Cobrindo uma identidade

Por: Camila Moreira e Debora Simeão

Nos lugares onde haviam grafites agora existem paredes cinzas. A cidade de São Paulo sentiu, no início de 2017, os primeiros efeitos do programa “Cidade Linda”. A iniciativa criada na gestão de Fernando Haddad e posta em pratica pelo atual prefeito João Dória, apagou os murais localizados na Avenida 23 de maio, que chegavam a somam mais de 5,5 Km de extensão.

O ato causou polêmica e diversos artistas se manifestaram contra a medida, afirmando que é preciso valorizar o grafite como uma manifestação artística válida, além de acusarem Dória de ter acabado com uma das marcas turísticas da cidade. O repúdio aumentou quando o mural do grafiteiro Kobra, um dos mais famosos da cidade e que retratava a sociedade paulistana dos anos 20, foi inteiramente apagado.

“É como se eles quisessem apagar toda uma memória. O grafite demorou anos para conseguir seu espaço e agora tê-lo coberto dessa maneira, menospreza o caminho que esses artistas tiveram que percorrer e desvaloriza a arte produzida”, afirma Ana Paula de Melo, professora formada em artes visuais pela Unicamp.
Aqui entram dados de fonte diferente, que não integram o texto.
PHKA2, PHKB, PHKG2, PHLDB1, PHPT1, PHRF1, PHTF2, PHYKPL, PI4KA, PIAS1, PIAS4, PIBF1, PICALM, PIDD1, PIEZO1, PIGG, PIGQ, PIGS, PIGU, PIH1D1, PIK3C2A, PIK3CB, PIK3CD, PIK3CG, PIK3R2,
PIKFYVE, PILRB, PIM1, PIM2, PIM3, PIP4K2A, PIP4P1, PIP5K1A, PIP5K1C, PISD, PITHD1, PITPNB, PITPNM2, PITRM1, PJA2, PKD1P3, PKM, PKMYT1, PKN1, PKN2, PKN3, PKP3, PLA2G12A, PLA2G4B, PLCB3,
PLCD1, PLCG1, PLEC, PLEKHA4, PLEKHB2, PLEKHG2, PLEKHG4, PLEKHH2, PLEKHJ1, PLEKHM2, PLIN3, PLK1, PLK3, PLK4, PLOD1, PLOD3, PLSCR1, PLXNA1, PLXNA3, PLXNB2, PMM2, PMPCA, PMPCB, PMS1, PMS2,
PMS2P3, PNISR, PNKP, PNMT, PNN, PNP, PNPLA2, PNPT1, POGZ, POLA1, POLA2, POLB, POLD1, POLD2, POLD3, POLDIP2, POLDIP3, POLE, POLE2, POLE3, POLG, POLG-DT, POLG2, POLH, POLN,
POLQ, POLR1A, POLR1B, POLR1C, POLR1E, POLR2A, POLR2B, POLR2C, POLR2E, POLR2H, POLR3A, POLR3D, POLR3E, POLRMT, POM121, POM121C, POMGNT1, POR, POT1, POTEE, POU2F1, PPA2, PPAN, PPAN-P2RY11, PPARGC1B,
PPDPF, PPFIA1, PPFIA3, PPIA, PPID, PPIF, PPIG, PPIH, PPIL2, PPIL4, PPIP5K2, PPME1, PPOX, PPP1CA, PPP1CB, PPP1CC, PPP1R10, PPP1R12A, PPP1R12C, PPP1R14B, PPP1R15A, PPP1R16A, PPP1R35, PPP1R37, PPP1R8,
PPP2CA, PPP2R1A, PPP2R2A, PPP2R3B, PPP2R5A, PPP2R5C, PPP2R5E, PPP3CB, PPP3CC, PPP3R1, PPP4C, PPP4R1, PPP4R2, PPP4R3A, PPP4R3B, PPP5C, PPP6R1, PPP6R3, PPRC1, PPT2, PPT2-EGFL8, PPTC7, PRAME, PRC1, PRDM10,
PRDX1, PRDX6, PREB, PRELID3A, PRELID3B, PREP, PREPL, PRG2, PRICKLE3, PRIM1, PRKAA1, PRKAB1, PRKAR2B, PRKCA, PRKCB, PRKCD, PRKD2, PRKDC, PRMT1, PRMT2, PRMT3, PRMT5, PRMT9, PROSER1, PROSER2-AS1,
PRP4K, PRPF19, PRPF3, PRPF31, PRPF38A, PRPF38B, PRPF39, PRPF40A, PRPF8, PRR12, PRR13, PRR14, PRR14L, PRRC2A, PRRC2B, PRRC2C, PRSS21, PSAP, PSD4, PSIP1, PSMA1, PSMA2, PSMA3, PSMA3-AS1, PSMA4,
PSMA5, PSMA6, PSMB1, PSMB10, PSMB2, PSMB4, PSMB7, PSMC2, PSMC3, PSMC3IP, PSMC5, PSMC6, PSMD1, PSMD11, PSMD13, PSMD14, PSMD2, PSMD3, PSMD4, PSMD5, PSMD7, PSMD8, PSMD9, PSME2, PSME3,
PSME4, PSPC1, PSRC1, PSTPIP2, PTAR1, PTBP1, PTBP2, PTBP3, PTCD3, PTCH2, PTDSS2, PTGES2, PTGES3, PTGES3L-AARSD1, PTK2, PTK2B, PTMA, PTOV1, PTP4A1, PTP4A2, PTPN1, PTPN11, PTPN12, PTPN18, PTPN2,
PTPN23, PTPN4, PTPN7, PTPRA, PTPRC, PTPRH, PTPRS, PTPRVP, PTS, PTTG1, PTTG1IP, PUM1, PUM2, PUM3, PURPL, PUS1, PUS7, PUSL1, PVT1, PWP2, PWWP2A, PWWP3A, PXMP2, PYCR2, PYGO2,
QARS1, QRSL1, QSOX2, QTGAL, QTRT1, R3HDM1, R3HDM4, RAB11A, RAB11B, RAB11FIP3, RAB12, RAB14, RAB18, RAB1A, RAB1B, RAB21, RAB24, RAB35, RAB3GAP1, RAB3GAP2, RAB40C, RAB4A, RAB4B-EGLN2, RAB5A, RAB5B,
RAB5IF, RAB7A, RABGAP1, RABGAP1L, RABGGTB, RABL6, RAC1, RAC2, RAC3, RACGAP1, RACK1, RAD21, RAD23A, RAD23B, RAD50, RAD51AP1, RAD51C, RAD51D, RAD54B, RAD54L, RAD9A, RAE1, RAF1, RALGAPB, RALGDS,
RALY, RAN, RANBP1, RANBP10, RANBP2, RANBP9, RANGAP1, RAP1A, RAP1B, RAP1GAP, RAP2C, RAPGEF2, RAPGEF6, RARS1, RARS2, RASA2, RASA3, RASGRP4, RASSF1, RASSF7, RAVER1, RB1CC1, RBAK, RBAK-RBAKDN, RBBP4,
RBBP5, RBBP6, RBBP7, RBFA, RBIS, RBL2, RBM10, RBM14-RBM4, RBM17, RBM18, RBM20, RBM23, RBM25, RBM26, RBM27, RBM28, RBM3, RBM33, RBM34, RBM38, RBM39, RBM4, RBM41, RBM42, RBM48,
RBM5, RBM6, RBM7, RBM8A, RBMX, RBMX2, RBSN, RC3H1, RC3H2, RCC1, RCC2, RCCD1, RCE1, RCL1, RCN2, RCOR1, RCOR3, RCSD1, RDH11, RDX, RECQL4, REEP4, REL, RELA, RELCH,
RELT, REPIN1, REPS1, RER1, RERE, RESF1, REST, RETREG2, RETREG3, REV1, REV3L, REX1BD, REXO1, REXO2, REXO4, REXO5, RFC1, RFC2, RFC3, RFC4, RFC5, RFESD, RFNG, RFWD3, RFXANK,
RGL2, RGS14, RHAG, RHEB, RHOBTB1, RHOBTB3, RHOC, RHOF, RHOT1, RHOT2, RHPN1, RIC1, RIC8A, RICTOR, RIF1, RILP, RIOK1, RIOK3, RLF, RMC1, RMND1, RMND5B, RN7SKP70, RNASET2, RNF114,
RNF115, RNF123, RNF126, RNF138, RNF145, RNF146, RNF166, RNF168, RNF185, RNF207, RNF213, RNF214, RNF215, RNF216, RNF220, RNF24, RNF34, RNF4, RNF40, RNF44, RNF5, RNF7, RNH1, RNPS1, RNU4-1,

Os grafites começaram a surgir na década de 80 como forma de protesto contra a ditadura militar. Seu precursor era Alex Vallauri que, junto com outros artistas anônimos, começou o que renderia a São Paulo o titulo de capital de arte de rua.
 
 Após manifestações contrárias ao acontecido com os murais, Dória falou sobre a criação de um grafitródromo, que seria um espaço reservado para os grafiteiros de toda a cidade expressarem sua arte. A construção ficaria no bairro da Mooca, zona leste de São Paulo.
 
 Ana Paula não vê a iniciativa com bons olhos: “Eu não sou a favor de ter um lugar específico para o grafite. O grafiteiro quando chega no espaço não tem um plano de trabalho, a criação vem de momento, com a inspiração e possibilidades oferecidas. Quando se especifica um lugar para criar, limita-se o artista” explica.


Texto produzido para trabalho universitário.